• WORK TO COMPLETE
Every line of the data is to be output verbatim.

• PROVIDED ENTRIES
Cardiolipin Biosynthesis CL(18:2(9Z,12Z)/20:5(5Z,8Z,11Z,14Z,17Z)/20:2(11Z,14Z)/22:5(7Z,10Z,13Z,16Z,19Z)) (SMP0658472)

Organism: Rattus norvegicus
Category: Metabolite Pathway / Metabolic

Summary:
Cardiolipin (CL) is an important component of the inner mitochondrial membrane where it constitutes about 20% of the total lipid composition. It is essential for the optimal function of numerous enzymes that are involved in mitochondrial energy metabolism (Wikipedia). Cardiolipin biosynthesis occurs mainly in the mitochondria, but there also exists an alternative synthesis route for CDP-diacylglycerol that takes place in the endoplasmic reticulum. This second route may supplement this pathway. All membrane-localized enzymes are coloured dark green in the image. First, dihydroxyacetone phosphate (or glycerone phosphate) from glycolysis is used by the cytosolic enzyme glycerol-3-phosphate dehydrogenase [NAD(+)] to synthesize sn-glycerol 3-phosphate. Second, the mitochondrial outer membrane enzyme glycerol-3-phosphate acyltransferase esterifies an acyl-group to the sn-1 position of sn-glycerol 3-phosphate to form 1-acyl-sn-glycerol 3-phosphate (lysophosphatidic acid or LPA). Third, the enzyme 1-acyl-sn-glycerol-3-phosphate acyltransferase converts LPA into phosphatidic acid (PA or 1,2-diacyl-sn-glycerol 3-phosphate) by esterifying an acyl-group to the sn-2 position of the glycerol backbone. PA is then transferred to the inner mitochondrial membrane to continue cardiolipin synthesis. Fourth, magnesium-dependent phosphatidate cytidylyltransferase catalyzes the conversion of PA into CDP-diacylglycerol. Fifth, CDP-diacylglycerol--glycerol-3-phosphate 3-phosphatidyltransferase synthesizes phosphatidylglycerophosphate (PGP). Sixth, phosphatidylglycerophosphatase and protein-tyrosine phosphatase dephosphorylates PGP to form phosphatidylglycerol (PG). Last, cardiolipin synthase catalyzes the synthesis of cardiolipin by transferring a phosphatidyl group from a second CDP-diacylglycerol to PG. It requires a divalent metal cation cofactor.

References:
PMID 15057822, PMID 22673903, PMID 15489334, PMID 15632090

• ANSWER TO THIS PROBLEM
Cardiolipin Biosynthesis CL(18:2(9Z,12Z)/20:5(5Z,8Z,11Z,14Z,17Z)/20:2(11Z,14Z)/22:5(7Z,10Z,13Z,16Z,19Z)) (SMP0658472)

Organism: Rattus norvegicus
Category: Metabolite Pathway / Metabolic

Summary:
Cardiolipin (CL) is an important component of the inner mitochondrial membrane where it constitutes about 20% of the total lipid composition. It is essential for the optimal function of numerous enzymes that are involved in mitochondrial energy metabolism (Wikipedia). Cardiolipin biosynthesis occurs mainly in the mitochondria, but there also exists an alternative synthesis route for CDP-diacylglycerol that takes place in the endoplasmic reticulum. This second route may supplement this pathway. All membrane-localized enzymes are coloured dark green in the image. First, dihydroxyacetone phosphate (or glycerone phosphate) from glycolysis is used by the cytosolic enzyme glycerol-3-phosphate dehydrogenase [NAD(+)] to synthesize sn-glycerol 3-phosphate. Second, the mitochondrial outer membrane enzyme glycerol-3-phosphate acyltransferase esterifies an acyl-group to the sn-1 position of sn-glycerol 3-phosphate to form 1-acyl-sn-glycerol 3-phosphate (lysophosphatidic acid or LPA). Third, the enzyme 1-acyl-sn-glycerol-3-phosphate acyltransferase converts LPA into phosphatidic acid (PA or 1,2-diacyl-sn-glycerol 3-phosphate) by esterifying an acyl-group to the sn-2 position of the glycerol backbone. PA is then transferred to the inner mitochondrial membrane to continue cardiolipin synthesis. Fourth, magnesium-dependent phosphatidate cytidylyltransferase catalyzes the conversion of PA into CDP-diacylglycerol. Fifth, CDP-diacylglycerol--glycerol-3-phosphate 3-phosphatidyltransferase synthesizes phosphatidylglycerophosphate (PGP). Sixth, phosphatidylglycerophosphatase and protein-tyrosine phosphatase dephosphorylates PGP to form phosphatidylglycerol (PG). Last, cardiolipin synthase catalyzes the synthesis of cardiolipin by transferring a phosphatidyl group from a second CDP-diacylglycerol to PG. It requires a divalent metal cation cofactor.

References:
PMID 15057822, PMID 22673903, PMID 15489334, PMID 15632090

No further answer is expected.